Mythical figure with floral tattoos plays a golden harp. Surrounded by vibrant foliage, wearing a feathered headpiece. Dreamlike and serene.
I Sette Giorni di Orfeo - The Seven Days of Orpheus, Agostino Arrivabene, 1996

Sometime around ten years ago I attended a day with Robert Romanyshyn in London, which if memory serves me was organised by the Sesame Institute, “a Dramatherapy approach using embodied imagination, archetypal symbol, movement, story, creative play.” Romanyshyn is a Jungian Analyst, Emeritus Professor at Pacifica Graduate Institute, and as a scholar of Depth Psychology he has authored a number of books.
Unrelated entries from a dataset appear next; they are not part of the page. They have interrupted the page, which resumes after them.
Reaction: S-adenosyl-L-homocysteine aminohydrolase
KEGG reaction R00193

Equation:
S-Adenosyl-L-homocysteine + H2O <=> S-Inosyl-L-homocysteine + Ammonia

Compounds:
H2O (C00001, H2O)
Ammonia (C00014, NH3)
S-Adenosyl-L-homocysteine (C00021, C14H20N6O5S)
S-Inosyl-L-homocysteine (C03431, C14H19N5O6S)

Substrate-product pairs:
S-Adenosyl-L-homocysteine / S-Inosyl-L-homocysteine (RC01168)

Pathways:
Cysteine and methionine metabolism (map00270)
Metabolic pathways (map01100)

Enzymes:
S-adenosylhomocysteine deaminase (EC 3.5.4.28)

Orthologs:
5-methylthioadenosine/S-adenosylhomocysteine deaminase (mtaD, K12960)

Cross-references:
RHEA: 20719
Pathway figure: LncRNA-MALAT1 acting as ceRNAs and its involvement in the EMT process of retinopathy and regulating the corresponding signaling pathway factors
Paper: LncRNA MALAT1’s role in the development of retinopathy: A review. Gukun Yang, et al. Medicine (Baltimore). 2025 Mar 21;104(12). PMC11936551, F2
Text mining of the figure suggests these Homo sapiens genes: MALAT1, BUB1, IGF2BP3, ATAD2, CDH5, STAT3, STX17, PDE6G, SAG, VEGFA, GUCA1A, ATG7, CTNNB1, ICAM1

Caption: Schematic diagram of lncRNA-MALAT1 acting as ceRNAs and its involvement in the EMT process of retinopathy and regulating the corresponding signaling pathway factors. ceRNA = competing endogenous RNA, lncRNA = long noncoding RNA, MALAT1 = metastasis-associated lung adenocarcinoma transcript 1, EMT = epithelial-mesenchymal transition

This comes across in his conversations and presentations that can be found online, but in person I found him to be a particularly soulful, embodied, and attentive person.


With the latter quality I am thinking of a particular kind of attention to archetypal themes, the “hand of God in the everyday,” to words and language, and to the ways in which the body communicates and expresses the inner life of soul. Describing himself as a phenomenologist, Romanyshyn is primarily interested in subjective experience, and as such is very much in the world, capable of bringing the richness of myth into the room.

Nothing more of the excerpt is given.